What the task asks: Return verbatim every line from the first line of the data below to the line that contains "L-fucose aldose-ketose-isomerase |", inclusive, and no further.

START Records to use

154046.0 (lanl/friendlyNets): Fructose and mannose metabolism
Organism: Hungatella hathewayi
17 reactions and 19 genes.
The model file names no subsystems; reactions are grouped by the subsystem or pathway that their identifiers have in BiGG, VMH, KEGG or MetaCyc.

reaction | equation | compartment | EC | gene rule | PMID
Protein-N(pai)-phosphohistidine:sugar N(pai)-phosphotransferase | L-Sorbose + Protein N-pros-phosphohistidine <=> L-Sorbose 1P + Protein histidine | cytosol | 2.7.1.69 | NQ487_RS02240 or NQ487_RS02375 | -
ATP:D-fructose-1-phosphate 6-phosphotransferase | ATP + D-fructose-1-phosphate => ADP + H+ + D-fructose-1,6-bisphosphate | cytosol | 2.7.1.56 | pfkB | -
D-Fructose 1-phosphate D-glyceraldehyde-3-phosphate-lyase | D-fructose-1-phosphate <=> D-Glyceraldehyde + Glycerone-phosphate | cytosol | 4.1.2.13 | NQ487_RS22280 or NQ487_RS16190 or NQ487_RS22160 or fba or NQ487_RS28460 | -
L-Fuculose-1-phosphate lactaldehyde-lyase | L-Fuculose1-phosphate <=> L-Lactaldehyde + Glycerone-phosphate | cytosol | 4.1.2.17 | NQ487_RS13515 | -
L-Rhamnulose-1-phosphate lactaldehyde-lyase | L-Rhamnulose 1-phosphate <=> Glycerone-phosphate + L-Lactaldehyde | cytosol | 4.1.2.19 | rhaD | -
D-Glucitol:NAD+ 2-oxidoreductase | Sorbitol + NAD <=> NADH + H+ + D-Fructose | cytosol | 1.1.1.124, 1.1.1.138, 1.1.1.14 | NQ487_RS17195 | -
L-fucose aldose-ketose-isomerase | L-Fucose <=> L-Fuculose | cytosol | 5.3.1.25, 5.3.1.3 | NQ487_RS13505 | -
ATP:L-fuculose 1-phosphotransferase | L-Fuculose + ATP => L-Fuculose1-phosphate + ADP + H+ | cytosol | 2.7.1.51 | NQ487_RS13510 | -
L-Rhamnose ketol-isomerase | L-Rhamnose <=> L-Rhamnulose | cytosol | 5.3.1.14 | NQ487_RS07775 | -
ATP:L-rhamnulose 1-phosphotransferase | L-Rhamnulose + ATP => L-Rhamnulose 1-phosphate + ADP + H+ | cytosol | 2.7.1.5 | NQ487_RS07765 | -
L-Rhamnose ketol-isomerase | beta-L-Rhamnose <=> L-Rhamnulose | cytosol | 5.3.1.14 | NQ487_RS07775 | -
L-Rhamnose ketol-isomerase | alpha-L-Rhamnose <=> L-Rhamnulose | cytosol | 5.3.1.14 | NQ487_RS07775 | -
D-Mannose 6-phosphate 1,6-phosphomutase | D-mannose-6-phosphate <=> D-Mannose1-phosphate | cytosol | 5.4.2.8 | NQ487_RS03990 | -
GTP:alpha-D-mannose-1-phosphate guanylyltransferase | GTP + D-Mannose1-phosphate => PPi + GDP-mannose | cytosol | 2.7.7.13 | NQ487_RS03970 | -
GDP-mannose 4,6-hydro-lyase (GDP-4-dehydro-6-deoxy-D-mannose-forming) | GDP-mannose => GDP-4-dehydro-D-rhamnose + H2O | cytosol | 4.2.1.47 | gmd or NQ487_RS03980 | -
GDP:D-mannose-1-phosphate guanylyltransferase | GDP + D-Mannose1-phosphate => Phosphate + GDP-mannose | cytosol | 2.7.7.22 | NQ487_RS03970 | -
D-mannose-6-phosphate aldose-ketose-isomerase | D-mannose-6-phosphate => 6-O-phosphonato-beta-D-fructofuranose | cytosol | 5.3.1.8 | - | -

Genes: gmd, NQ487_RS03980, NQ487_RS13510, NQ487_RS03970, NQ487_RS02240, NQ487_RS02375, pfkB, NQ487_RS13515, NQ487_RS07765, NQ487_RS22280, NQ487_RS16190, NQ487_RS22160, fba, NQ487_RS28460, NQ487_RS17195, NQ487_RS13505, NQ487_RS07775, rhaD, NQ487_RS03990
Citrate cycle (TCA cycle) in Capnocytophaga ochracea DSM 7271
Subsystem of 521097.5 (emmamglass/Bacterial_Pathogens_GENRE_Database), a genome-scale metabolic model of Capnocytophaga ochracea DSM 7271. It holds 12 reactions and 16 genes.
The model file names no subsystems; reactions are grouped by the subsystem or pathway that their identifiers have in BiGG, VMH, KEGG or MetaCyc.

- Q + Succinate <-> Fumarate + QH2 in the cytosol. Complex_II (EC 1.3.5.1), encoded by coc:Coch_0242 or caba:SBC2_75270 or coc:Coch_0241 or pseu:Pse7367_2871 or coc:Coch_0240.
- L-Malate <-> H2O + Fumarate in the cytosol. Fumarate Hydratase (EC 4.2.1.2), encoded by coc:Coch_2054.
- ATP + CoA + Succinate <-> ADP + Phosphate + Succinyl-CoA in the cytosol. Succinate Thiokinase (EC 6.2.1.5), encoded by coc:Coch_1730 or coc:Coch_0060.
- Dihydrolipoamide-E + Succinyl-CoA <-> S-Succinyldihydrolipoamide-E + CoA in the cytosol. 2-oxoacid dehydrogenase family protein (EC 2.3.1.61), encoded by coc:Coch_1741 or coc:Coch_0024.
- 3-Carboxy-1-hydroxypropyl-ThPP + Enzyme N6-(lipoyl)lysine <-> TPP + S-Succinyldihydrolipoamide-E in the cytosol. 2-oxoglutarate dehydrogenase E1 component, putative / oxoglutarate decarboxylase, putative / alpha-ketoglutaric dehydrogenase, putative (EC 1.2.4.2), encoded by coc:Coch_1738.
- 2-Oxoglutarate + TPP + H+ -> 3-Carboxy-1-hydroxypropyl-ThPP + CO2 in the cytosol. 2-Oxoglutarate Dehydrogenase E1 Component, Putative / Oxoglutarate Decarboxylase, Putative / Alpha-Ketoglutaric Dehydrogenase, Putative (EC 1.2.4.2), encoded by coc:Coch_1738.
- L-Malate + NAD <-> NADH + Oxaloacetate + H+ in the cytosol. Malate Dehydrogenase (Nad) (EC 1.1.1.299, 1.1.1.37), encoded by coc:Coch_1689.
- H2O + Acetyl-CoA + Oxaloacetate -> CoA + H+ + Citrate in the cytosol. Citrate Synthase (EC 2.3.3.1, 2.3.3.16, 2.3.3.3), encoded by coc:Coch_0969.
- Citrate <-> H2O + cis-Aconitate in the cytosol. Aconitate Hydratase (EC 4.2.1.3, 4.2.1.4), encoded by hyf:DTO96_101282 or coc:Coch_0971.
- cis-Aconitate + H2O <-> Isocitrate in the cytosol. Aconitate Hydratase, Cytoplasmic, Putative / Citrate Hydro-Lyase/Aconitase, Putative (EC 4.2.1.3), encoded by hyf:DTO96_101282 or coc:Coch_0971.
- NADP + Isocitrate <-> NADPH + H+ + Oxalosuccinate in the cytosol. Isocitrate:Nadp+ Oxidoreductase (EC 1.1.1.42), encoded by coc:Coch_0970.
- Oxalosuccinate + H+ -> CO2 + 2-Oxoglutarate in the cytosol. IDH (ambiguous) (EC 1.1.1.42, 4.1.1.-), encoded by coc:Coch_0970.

END Records to use

Worked solution:
154046.0 (lanl/friendlyNets): Fructose and mannose metabolism
Organism: Hungatella hathewayi
17 reactions and 19 genes.
The model file names no subsystems; reactions are grouped by the subsystem or pathway that their identifiers have in BiGG, VMH, KEGG or MetaCyc.

reaction | equation | compartment | EC | gene rule | PMID
Protein-N(pai)-phosphohistidine:sugar N(pai)-phosphotransferase | L-Sorbose + Protein N-pros-phosphohistidine <=> L-Sorbose 1P + Protein histidine | cytosol | 2.7.1.69 | NQ487_RS02240 or NQ487_RS02375 | -
ATP:D-fructose-1-phosphate 6-phosphotransferase | ATP + D-fructose-1-phosphate => ADP + H+ + D-fructose-1,6-bisphosphate | cytosol | 2.7.1.56 | pfkB | -
D-Fructose 1-phosphate D-glyceraldehyde-3-phosphate-lyase | D-fructose-1-phosphate <=> D-Glyceraldehyde + Glycerone-phosphate | cytosol | 4.1.2.13 | NQ487_RS22280 or NQ487_RS16190 or NQ487_RS22160 or fba or NQ487_RS28460 | -
L-Fuculose-1-phosphate lactaldehyde-lyase | L-Fuculose1-phosphate <=> L-Lactaldehyde + Glycerone-phosphate | cytosol | 4.1.2.17 | NQ487_RS13515 | -
L-Rhamnulose-1-phosphate lactaldehyde-lyase | L-Rhamnulose 1-phosphate <=> Glycerone-phosphate + L-Lactaldehyde | cytosol | 4.1.2.19 | rhaD | -
D-Glucitol:NAD+ 2-oxidoreductase | Sorbitol + NAD <=> NADH + H+ + D-Fructose | cytosol | 1.1.1.124, 1.1.1.138, 1.1.1.14 | NQ487_RS17195 | -
L-fucose aldose-ketose-isomerase | L-Fucose <=> L-Fuculose | cytosol | 5.3.1.25, 5.3.1.3 | NQ487_RS13505 | -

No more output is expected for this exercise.